Wilson Pedrosa/Estadão
Wilson Pedrosa/Estadão

Santana cita Dilma em tentativa de delação, afirmam reportagens

Marqueteiro teria revelado à Lava Jato que recebeu do Palácio do Planalto recado sobre sua prisão

Fábio Fabrini, O Estado de S. Paulo

28 de janeiro de 2017 | 17h00

Em suas negociações para fechar um acordo de delação premiada, o marqueteiro João Santana teria dito que recebeu recados da então presidente Dilma Rousseff de que seria preso pela Operação Lava Jato. A informação consta de reportagens publicadas pela revista Veja e pelo jornal Folha de S.Paulo neste fim de semana.

Nenhuma das reportagens afirma, porém, que o aviso teria partido da própria Dilma. Segundo a Folha, Santana teria atribuído o recado a um aliado da então presidente. Já a Veja afirma que o marqueteiro disse a interlocutores não saber se o alerta foi redigido por Dilma ou um assessor dela. Ele teria confirmado, porém, que a fonte do alerta seria o Palácio do Planalto.

Procurada, a assessoria de imprensa da ex-presidente informou que ela não pretende comentar as reportagens. O ex-ministro da Justiça José Eduardo Cardozo considerou a notícia “absurda”. “É absolutamente inverossímil que a presidenta tenha dado qualquer aviso desses até porque nem ela e nem eu tínhamos essas informações privilegiadas sobre operações da Polícia Federal”, afirmou.

 

Santana e sua mulher, Mônica Moura, foram responsáveis pelas campanhas presidenciais de Lula, em 2006 e de Dilma, em 2010 e 2014. Eles são investigados por suposto recebimento de dinheiro da empreiteira Odebrecht na Suíça. O casal foi preso em fevereiro de 2016 na Operação Acarajé, 23.ª fase da Lava Jato. Na época, estavam na República Dominicana, trabalhando na campanha presidencial daquele país. Eles voltaram ao Brasil e se entregaram à Polícia Federal.

O casal ficou preso até agosto, quando pagou fiança de cerca de R$ 31 milhões e deixou carceragem da PF em Curitiba. Nesta época, seus advogados deram início a negociações com os promotores da Lava Jato para viabilizar uma delação premiada, na qual contariam o que sabem sobre o envolvimento de terceiros em atividades criminosas em troca de benefícios no cumprimento de eventual pena.

As negociações, porém, não prosperaram, já que a Lava Jato obteve informações sobre pagamentos irregulares a Santana no exterior por outras fontes.
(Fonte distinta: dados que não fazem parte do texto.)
Complexes and other annotated entities (23):
- ADA complex: involved in, IEA
- FUN30 complex: involved in, IDA PMID:20075079
- HDA1 histone deacetylase complex: involved in, IEA
- Hpa2 acetyltransferase: involved in, IEA
- INO80 chromatin remodeling complex: involved in, IDA PMID:24034245
- ISW1a chromatin remodeling complex: involved in, IDA PMID:12482963
- ISW1b chromatin remodeling complex: involved in, IDA PMID:12482963
- ISW2 chromatin remodeling complex: involved in, IDA PMID:17491017
- ISW2 chromatin remodeling complex variant 2: involved in, IDA PMID:17491017
- NuA3 histone acetyltransferase complex: involved in, IEA
- NuA4 histone acetyltransferase complex: involved in, IEA
- Piccolo NuA4 histone acetyltransferase complex: involved in, IEA
- RSC chromatin remodelling complex, variant RSC1: involved in, NAS PMID:12183366
- RSC chromatin remodelling complex, variant RSC2: involved in, EXP PMID:12183366
- RTT109 (H3 histone acetyltransferase RTT109): involved in, IDA PMID:31194870
- SAGA complex: involved in, IEA
- SAS acetyltransferase complex: involved in, IEA
- SET3C histone deacetylase complex: involved in, IEA
- SLIK (SAGA-like) complex: involved in, IEA
- SNT2C histone deacetylase complex: involved in, IEA
- SUM1-RFM1-HST1 histone deacetylase complex: involved in, IEA
- SWI/SNF chromatin remodelling complex: involved in, IDA PMID:11163188
- Swr1 chromatin remodelling complex: involved in, IEA

Further genes annotated to more specific terms (156):
ACS2 ASF2 BRE1 BRE2 CAC2 CDC14 CDC19 CDC34 CDC53 CTF4 CTI6 DEP1 DIA2 DOT1 DOT6 EAF5 EAF7 ELF1 ELG1 ESA1 ESC1 ESC2 ESC8 FOB1 FPR3
FPR4 GAS1 GCR1 GSP1 GTR1 HAT1 HDA1 HDA3 HHF1 HHF2 HHO1 HIF1 HIR3 HOS1 HOS2 HPC2 HRT1 HST1 HST2 HST3 HST4 HTA1 HTA2 IFH1 IRC5
IRS4 KAP114 LGE1 LRS4 MCM10 MCM3 MCM5 MCM7 MEC3 MGA2 MMS1 MMS22 MPS3 MRC1 MRE11 MSH2 NAM7 NAP1 NAT4 NET1 NNT1 NPT1 NSI1 NUP120 NUP133
NUP145 NUP170 NUP2 NUP60 NUP84 ORC1 ORC2 ORC3 ORC4 ORC5 ORC6 PAF1 PHO23 PNC1 POB3 POL30 RAD50 RAD6 RAP1 RCO1 RIF1 RKR1 RLF2 RNA1 RNH1
RNH201 RPD3 RRP8 RTT101 RTT105 RTT106 RTT107 RXT2 RXT3 SAM1 SAM2 SAP30 SAS2 SAS3 SAS4 SCP160 SCS2 SDC1 SDS3 SEN1 SER3 SER33 SET1 SET3 SHM2
SIN3 SIR1 SIR2 SIR3 SIR4 SKP1 SPN1 SPP1 SPT10 SPT16 SPT2 SPT21 SPT23 SPT4 SUB2 SUM1 SUS1 SWD1 SWD2 SWD3 TOF2 TRA1 UBP10 VPS75 XRS2
YCS4 YKU70 YKU80 YPL216W ZDS1 ZDS2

As menções ao suposto recado do Planalto teriam sido feitas para convencer os procuradores de que o casal tem informações ainda inéditas a revelar.

Duda. O marqueteiro Duda mendonça também teria procurado o MP propondo acordo depois das notícias de delações de executivos da Odebrecht. Segundo a revista Veja, Duda irá revelar que em 2004 foi orientado por Antonio Palocci a acertar suas contas pelas campanhas de quatro candidatos petistas com Emílio Odebrecht, que aceitou pagar a dívida de R$ 15 milhões após reunião com o então ministro. Em 2010, novamente na hora de acertar contas de campanha de Fernando Pimentel ao Senado e de Hélio Costa ao governo de Minas, ouviu de Dilma que ele não seria esquecido. "Duda, eu ainda não tenho a caneta na mão, mas quando tiver, não vou esquecer de você", teria dito a presidente, a quem Pimentel recorreu ao ser cobrado, de acordo com a reportagem.

O marqueteiro deve falar também sobre doações a campanhas do PMDB. Em 2014, de acordo com a revista, a Odebrecht pagou a ele R$ 6 milhões relativos a serviços prestados para a candidatura de Paulo Skaf ao governo de São Paulo. O acerto teria sido feito pelo presidente Michel Temer e o ministro da Casa Civil Eliseu Padilha em um jantar com Marcelo Odebrecht, conforme já revelou outro delator, o ex-diretor da empreiteira, Claudio Melo Filho.

As campanhas coordenadas por Duda no Chile e na Colômbia também receberam dinheiro da Odebrecht e da OAS, nos anos de 2013 e 2014, informa a reportagem.